-- Opening Marker --

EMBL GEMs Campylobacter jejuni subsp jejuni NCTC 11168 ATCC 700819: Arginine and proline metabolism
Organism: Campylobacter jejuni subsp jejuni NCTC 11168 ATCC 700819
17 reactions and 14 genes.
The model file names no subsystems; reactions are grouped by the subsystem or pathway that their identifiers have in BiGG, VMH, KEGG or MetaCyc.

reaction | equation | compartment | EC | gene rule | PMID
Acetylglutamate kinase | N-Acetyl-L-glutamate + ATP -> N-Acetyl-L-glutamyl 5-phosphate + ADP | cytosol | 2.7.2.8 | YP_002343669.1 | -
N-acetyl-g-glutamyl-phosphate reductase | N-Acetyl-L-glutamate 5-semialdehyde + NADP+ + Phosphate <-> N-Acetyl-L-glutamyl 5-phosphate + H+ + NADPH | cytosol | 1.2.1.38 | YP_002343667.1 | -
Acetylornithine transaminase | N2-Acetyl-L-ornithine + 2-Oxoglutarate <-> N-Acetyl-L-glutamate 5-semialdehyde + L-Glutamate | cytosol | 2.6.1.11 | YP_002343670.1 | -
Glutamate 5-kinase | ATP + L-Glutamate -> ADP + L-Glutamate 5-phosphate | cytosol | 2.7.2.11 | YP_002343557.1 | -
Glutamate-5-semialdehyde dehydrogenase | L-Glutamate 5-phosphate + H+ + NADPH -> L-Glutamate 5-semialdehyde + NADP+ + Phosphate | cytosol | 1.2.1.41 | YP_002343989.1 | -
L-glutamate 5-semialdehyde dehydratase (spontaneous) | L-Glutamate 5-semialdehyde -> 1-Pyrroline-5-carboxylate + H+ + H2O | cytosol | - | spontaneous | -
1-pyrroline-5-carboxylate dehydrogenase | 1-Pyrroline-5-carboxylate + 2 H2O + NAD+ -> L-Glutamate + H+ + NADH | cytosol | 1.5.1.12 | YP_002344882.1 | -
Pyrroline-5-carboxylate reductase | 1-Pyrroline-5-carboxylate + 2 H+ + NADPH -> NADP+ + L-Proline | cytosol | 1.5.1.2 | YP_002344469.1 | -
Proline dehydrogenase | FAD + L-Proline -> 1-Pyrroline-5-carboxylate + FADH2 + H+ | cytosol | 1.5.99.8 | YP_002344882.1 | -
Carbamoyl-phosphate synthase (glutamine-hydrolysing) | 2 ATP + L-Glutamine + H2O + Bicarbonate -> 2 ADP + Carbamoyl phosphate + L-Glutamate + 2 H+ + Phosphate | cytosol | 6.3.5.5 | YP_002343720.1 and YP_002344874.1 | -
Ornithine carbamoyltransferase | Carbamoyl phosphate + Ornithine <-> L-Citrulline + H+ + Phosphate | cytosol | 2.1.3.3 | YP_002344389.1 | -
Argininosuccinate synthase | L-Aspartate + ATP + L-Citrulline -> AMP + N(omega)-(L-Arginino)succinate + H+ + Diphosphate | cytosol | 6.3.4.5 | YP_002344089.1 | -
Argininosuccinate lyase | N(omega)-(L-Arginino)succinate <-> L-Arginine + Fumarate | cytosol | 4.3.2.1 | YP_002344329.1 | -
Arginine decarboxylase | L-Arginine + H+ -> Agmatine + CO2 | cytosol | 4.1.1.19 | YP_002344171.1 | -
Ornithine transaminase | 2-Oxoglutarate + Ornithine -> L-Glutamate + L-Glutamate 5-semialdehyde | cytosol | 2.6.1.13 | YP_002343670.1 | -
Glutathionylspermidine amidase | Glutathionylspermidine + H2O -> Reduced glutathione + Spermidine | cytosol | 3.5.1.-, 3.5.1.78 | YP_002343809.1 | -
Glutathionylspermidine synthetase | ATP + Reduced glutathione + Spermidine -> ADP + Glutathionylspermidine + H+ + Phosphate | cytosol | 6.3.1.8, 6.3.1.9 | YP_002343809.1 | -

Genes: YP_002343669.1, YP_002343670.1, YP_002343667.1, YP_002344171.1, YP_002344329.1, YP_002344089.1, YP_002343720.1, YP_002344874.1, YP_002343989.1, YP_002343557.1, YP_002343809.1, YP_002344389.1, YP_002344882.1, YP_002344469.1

-- Closing Marker --

### Work item
In the data above, find the line with "Acetylornithine transaminase |" and the line with "L-glutamate 5-semialdehyde dehydratase". Retype both, plus every line between them, exactly.

### Result of the exercise
Acetylornithine transaminase | N2-Acetyl-L-ornithine + 2-Oxoglutarate <-> N-Acetyl-L-glutamate 5-semialdehyde + L-Glutamate | cytosol | 2.6.1.11 | YP_002343670.1 | -
Glutamate 5-kinase | ATP + L-Glutamate -> ADP + L-Glutamate 5-phosphate | cytosol | 2.7.2.11 | YP_002343557.1 | -
Glutamate-5-semialdehyde dehydrogenase | L-Glutamate 5-phosphate + H+ + NADPH -> L-Glutamate 5-semialdehyde + NADP+ + Phosphate | cytosol | 1.2.1.41 | YP_002343989.1 | -
L-glutamate 5-semialdehyde dehydratase (spontaneous) | L-Glutamate 5-semialdehyde -> 1-Pyrroline-5-carboxylate + H+ + H2O | cytosol | - | spontaneous | -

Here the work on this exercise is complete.